Были среди сидельцев и мужики.
Они же черти и лохи. Обыкновенные работяги.
Такие, как Иван Денисович из бессмертной повести Солженицына.
А еще накипь – аристократы ИТЛ (исправительно-трудовых лагерей).
В свою очередь, уголовники делились на касты.
Паханы, полнота, порчаки, мастёвые, урки… Потом шли общие, для урок и политических, подкасты: придурки, бакланы, шныри, фитили, доходяги.
Впрочем, доходяга и фитиль почти одно и то же. Фитиль догорает.
Доходяга ищет свою последнюю корку хлеба на лагерной помойке.
Осип Мандельштам был доходягой. Язык не поворачивается так называть великого поэта. На Третьей Речке, под Владивостоком, Мандельштам погиб от болезней и голода. В пересыльном лагере.
А Николай Заболоцкий придурялся чертежником.
Нам не один раз придется обращаться к языку сидельцев. Кинороману необходим речевой фон той эпохи. Постараемся не особо, правда, вдаваться в подробности лагерного сленга. Зависимостью фонем от морфем занимался, как известно, Иосиф Виссарионович. Названный в известной песне большим ученым. У него на все хватало времени. И расстрельные списки подписывать, и критиковать академика Марра, идеалиста языкознания, и Платона читать.
В подлиннике.
Сами лагеря назывались по-разному: Степлаг, Карлаг, СЛОН – Соловецкий лагерь особого назначения, БАМлаг.
Все они объединялись понятием ГУЛАГ.
ГУЛАГ – Главное управление лагерей. БАМлаг, о котором пойдет речь в киноромане, мы будем привычно называть Бамлагом. Писать не как аббревиатуру, а как слово. Но с большой буквы.

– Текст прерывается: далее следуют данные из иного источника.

26. mannosylinositol phosphorylceramide A (C24) [Golgi] SLIME rxn (r_1513)
   mannosylinositol phosphorylceramide A (C24) [Golgi] => 1.05641 mannosylinositol phosphorylceramide backbone [Golgi] + 0.284483 C18:0 chain [cytoplasm] + 0.368644 C24:0 chain [cytoplasm]
   Note: pseudo-reaction part of the SLIMEr formalism (PR #112); units in mg/gDWh

27. mannosylinositol phosphorylceramide A (C26) [Golgi] SLIME rxn (r_1514)
   mannosylinositol phosphorylceramide A (C26) [Golgi] => 1.08446 mannosylinositol phosphorylceramide backbone [Golgi] + 0.284483 C18:0 chain [cytoplasm] + 0.396698 C26:0 chain [cytoplasm]
   Note: pseudo-reaction part of the SLIMEr formalism (PR #112); units in mg/gDWh

28. mannosylinositol phosphorylceramide B (C24) [Golgi] SLIME rxn (r_1515)
   mannosylinositol phosphorylceramide B (C24) [Golgi] => 1.07241 mannosylinositol phosphorylceramide backbone [Golgi] + 0.284483 C18:0 chain [cytoplasm] + 0.368644 C24:0 chain [cytoplasm]
   Note: pseudo-reaction part of the SLIMEr formalism (PR #112); units in mg/gDWh

29. mannosylinositol phosphorylceramide B (C26) [Golgi] SLIME rxn (r_1516)
   mannosylinositol phosphorylceramide B (C26) [Golgi] => 1.10046 mannosylinositol phosphorylceramide backbone [Golgi] + 0.284483 C18:0 chain [cytoplasm] + 0.396698 C26:0 chain [cytoplasm]
   Note: pseudo-reaction part of the SLIMEr formalism (PR #112); units in mg/gDWh

30. mannosylinositol phosphorylceramide D (C24) [Golgi] SLIME rxn (r_1517)
   mannosylinositol phosphorylceramide D (C24) [Golgi] => 1.1044 mannosylinositol phosphorylceramide backbone [Golgi] + 0.284483 C18:0 chain [cytoplasm] + 0.368644 C24:0 chain [cytoplasm]
   Note: pseudo-reaction part of the SLIMEr formalism (PR #112); units in mg/gDWh

31. mannosylinositol phosphorylceramide D (C26) [Golgi] SLIME rxn (r_1518)
   mannosylinositol phosphorylceramide D (C26) [Golgi] => 1.13246 mannosylinositol phosphorylceramide backbone [Golgi] + 0.284483 C18:0 chain [cytoplasm] + 0.396698 C26:0 chain [cytoplasm]
   Note: pseudo-reaction part of the SLIMEr formalism (PR #112); units in mg/gDWh

32. 1-phosphatidyl-1D-myo-inositol (1-16:0, 2-16:1) [cytoplasm] SLIME rxn (r_3963)
   1-phosphatidyl-1D-myo-inositol (1-16:0, 2-16:1) => 0.809028 1-phosphatidyl-1D-myo-inositol backbone + 0.256429 C16:0 chain + 0.254413 C16:1 chain  (cytoplasm)
   Note: pseudo-reaction part of the SLIMEr formalism (PR #112); units in mg/gDWh
Citrate cycle (TCA cycle) in an organism or community that the file does not name
Subsystem of Model Exported from COBRA Toolbox (davinsaviro/21soilGEMs), a genome-scale metabolic model of an organism or community that the file does not name. It holds 18 reactions and 23 genes.

- NAD+ + (S)-Malate <=> NADH + Oxaloacetate + H+ in the cytoplasm. (S)-malate:NAD+ oxidoreductase, encoded by Cau_ji_chr_4563. Included by getKEGGModelForOrganism (using HMMs)
- ATP + Pyruvate + HCO3- <=> ADP + Orthophosphate + Oxaloacetate in the cytoplasm. Pyruvate:carbon-dioxide ligase (ADP-forming), encoded by Cau_ji_chr_1707 or Cau_ji_chr_1723 or Cau_ji_chr_2205. Included by getKEGGModelForOrganism (using HMMs)
- CoA + Citrate <=> H2O + Acetyl-CoA + Oxaloacetate in the cytoplasm. acetyl-CoA:oxaloacetate C-acetyltransferase (thioester-hydrolysing), encoded by Cau_ji_chr_2430. Included by getKEGGModelForOrganism (using HMMs)
- Acetyl-CoA + Enzyme N6-(dihydrolipoyl)lysine <=> CoA + [Dihydrolipoyllysine-residue acetyltransferase] S-acetyldihydrolipoyllysine in the cytoplasm. acetyl-CoA:enzyme N6-(dihydrolipoyl)lysine S-acetyltransferase, encoded by Cau_ji_chr_2406 or Cau_ji_chr_4367. Included by getKEGGModelForOrganism (using HMMs)
- 2-(alpha-Hydroxyethyl)thiamine diphosphate + Enzyme N6-(lipoyl)lysine <=> Thiamin diphosphate + [Dihydrolipoyllysine-residue acetyltransferase] S-acetyldihydrolipoyllysine in the cytoplasm. 2-(alpha-Hydroxyethyl)thiamine diphosphate:lipoamide, encoded by Cau_ji_chr_2409 or Cau_ji_chr_2408 or Cau_ji_chr_1797. Included by getKEGGModelForOrganism (using HMMs)
- Pyruvate + Thiamin diphosphate => CO2 + 2-(alpha-Hydroxyethyl)thiamine diphosphate in the cytoplasm. pyruvate:thiamin diphosphate acetaldehydetransferase (decarboxylating), encoded by Cau_ji_chr_1469 or Cau_ji_chr_2409 or Cau_ji_chr_2408 or Cau_ji_chr_1797 or Cau_ji_chr_1468. Included by getKEGGModelForOrganism (using HMMs)
- 2-Oxoglutarate + Thiamin diphosphate => CO2 + 3-Carboxy-1-hydroxypropyl-ThPP in the cytoplasm. 2-Oxoglutarate:Thiamin diphosphate 2-oxidoreductase(decarboxylating, encoded by Cau_ji_chr_4368. Included by getKEGGModelForOrganism (using HMMs)
- 3-Carboxy-1-hydroxypropyl-ThPP + Enzyme N6-(lipoyl)lysine => Thiamin diphosphate + [Dihydrolipoyllysine-residue succinyltransferase] S-succinyldihydrolipoyllysine in the cytoplasm. 3-Carboxy-1-hydroxypropyl-ThPP:lipoamde, encoded by Cau_ji_chr_4368. Included by getKEGGModelForOrganism (using HMMs)
- Succinyl-CoA + Enzyme N6-(dihydrolipoyl)lysine <=> CoA + [Dihydrolipoyllysine-residue succinyltransferase] S-succinyldihydrolipoyllysine in the cytoplasm. succinyl-CoA:enzyme N6-(dihydrolipoyl)lysine S-succinyltransferase, encoded by Cau_ji_chr_4367. Included by getKEGGModelForOrganism (using HMMs)
- ATP + CoA + Succinate <=> ADP + Orthophosphate + Succinyl-CoA in the cytoplasm. Succinate:CoA ligase (ADP-forming), encoded by Cau_ji_chr_4369 or Cau_ji_chr_4370. Included by getKEGGModelForOrganism (using HMMs)
- NAD+ + Isocitrate <=> NADH + CO2 + 2-Oxoglutarate + H+ in the cytoplasm. isocitrate:NAD+ oxidoreductase (decarboxylating), encoded by Cau_ji_chr_4388. Included by getKEGGModelForOrganism (using HMMs)
- Oxalosuccinate <=> CO2 + 2-Oxoglutarate in the cytoplasm. oxalosuccinate carboxy-lyase (2-oxoglutarate-forming), encoded by Cau_ji_chr_1333. Included by getKEGGModelForOrganism (using HMMs)
- (S)-Malate <=> H2O + Fumarate in the cytoplasm. (S)-malate hydro-lyase (fumarate-forming), encoded by Cau_ji_chr_1454. Included by getKEGGModelForOrganism (using HMMs)
- Succinate + Quinone <=> Fumarate + Hydroquinone (C15603) in the cytoplasm. succinate:quinone oxidoreductase, encoded by Cau_ji_chr_4412 or Cau_ji_chr_4411. Included by getKEGGModelForOrganism (using HMMs)
- Citrate <=> H2O + cis-Aconitate in the cytoplasm. citrate hydro-lyase (cis-aconitate-forming), encoded by Cau_ji_chr_4547. Included by getKEGGModelForOrganism (using HMMs)
- Isocitrate <=> H2O + cis-Aconitate in the cytoplasm. isocitrate hydro-lyase (cis-aconitate-forming), encoded by Cau_ji_chr_4547. Included by getKEGGModelForOrganism (using HMMs)
- NADP+ + Isocitrate <=> NADPH + H+ + Oxalosuccinate in the cytoplasm. Isocitrate:NADP+ oxidoreductase, encoded by Cau_ji_chr_1333. Included by getKEGGModelForOrganism (using HMMs)
- NAD+ + Enzyme N6-(dihydrolipoyl)lysine <=> NADH + H+ + Enzyme N6-(lipoyl)lysine in the cytoplasm. enzyme N6-(dihydrolipoyl)lysine:NAD+ oxidoreductase, encoded by Cau_ji_chr_4363 or Cau_ji_chr_2404. Included by getKEGGModelForOrganism (using HMMs)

Как того потребовала орфография новых языкознанцев. Мы еще приведем, скорее всего в заключительных титрах, глоссарий – словарь зоны. Список слов и понятий, на которых иногда изъясняются наши герои. Мы также покажем некоторые различия в написании отдельных географических названий тех мест. Таковых немного, но есть. Пока же, по ходу повествования, обозначим жаргон и понятия, присущие уголовному миру, курсивом.

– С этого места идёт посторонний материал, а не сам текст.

MJR8396C (wtscott31/megasphaera-mjr8396c-gem): lipid IVA biosynthesis (H. pylori)
Organism: an organism or community that the file does not name
3 reactions and 3 genes.

reaction | equation | compartment | EC | gene rule | PMID
UDP-3-O-[(3R)-3-hydroxymyristoyl]-N-acetylglucosamine amidohydrolase | H2O + UDP-3-O-(beta-hydroxymyristoyl)-N-acetylglucosamine <=> Acetate + UDP-3-O-(beta-hydroxymyristoyl)-D-glucosamine | cytosol | 3.5.1.108 | KQ958155_1_42 | -
UDP-2,3-bis(3-hydroxytetradecanoyl)glucosamine:2,3-bis-(3-hydroxytetradecanoyl)-alpha-D-glucosaminyl-1-phosphate 2,3-bis(3-hydroxytetradecanoyl)-glucosaminyltransferase | UDP-2,3-bis(3-hydroxytetradecanoyl)glucosamine + Lipid X <=> UDP + Lipid A disaccharide | cytosol | 2.4.1.182 | KQ958155_1_38 | -
ATP:2,3,2',3'-tetrakis(3-hydroxytetradecanoyl)-D-glucosaminyl-beta-D-1,6-glucosaminyl-alpha-phosphate 4-O'-phosphotransferase | ATP + Lipid A disaccharide => H+ + ADP + Lipid IV(A) | cytosol | 2.7.1.130 | KQ958155_1_35 | -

Все подлинные документы, которые процитированы в киноромане, выделены особым шрифтом.
Мат и брань, привычные среди лагерников, в киноромане не звучат, автор использует близкую по смыслу лексику, разрешенную цензурой.
Знайте заранее.
Да, ну а почему все-таки хор?! Какое коллективное пение под оркестр, если ночью от мороза волосы примерзают к нарам? А днем от цинги выпадают зубы. Кровью харкают на снег зэки-тубики. Какой вокал, если одной из пыток была пытка бессмысленным трудом: заключенных заставляли на сорокаградусном морозе часами переливать ведром воду из одной проруби в другую! До песен ли при такой жизни?!
Пусть знает читатель: в любом, самом захудалом лагерном пункте, командир ставил задачу перед начальником КВЧ (культурно-воспитательной части): «Обеспечить хор! Чтобы через месяц пели!»
Зачем?! Изощренное издевательство особого рода?!
Точно ответил Солженицын: «В первостепенном воспитательном значении именно хора политическое начальство (имеется в виду начальство лагерей – здесь и далее примечания мои. – А. К.) убеждено суеверно. Остальная самодеятельность хоть захирей, но чтобы был хор! Песни легко проверить, все наши. А что поёшь – в то и веришь» («Архипелаг ГУЛАГ»).
Не забудем и про отдельную функцию хора в античной трагедии.
Время, про которое мы ведем речь, конечно, не античность. Оно было совсем недавно. Но трагедий в нем случилось не меньше. Наш фильм начнется с песни. Их будет немало в киноромане. Но это не значит, что страшное время мы собираемся принарядить в гламурные юбки мюзикла или в водевильные шляпки оперетты. В фильме много тяжелой правды.
Нужно приготовиться к ней. Вам помогут это сделать:
слова из Книги пророка Осии;
строки Евангелия от Матфея;
стихи Анны Ахматовой;
Сейчас они возникают на тяжелом бархате занавеса сцены.
Бархат темно-бордового цвета.
Ибо Я милости хочу, а не жертвы <…> более, нежели всесожжений.
…если бы вы знали, что значит: милости хочу, а не жертвы, то не осудили бы невиновных.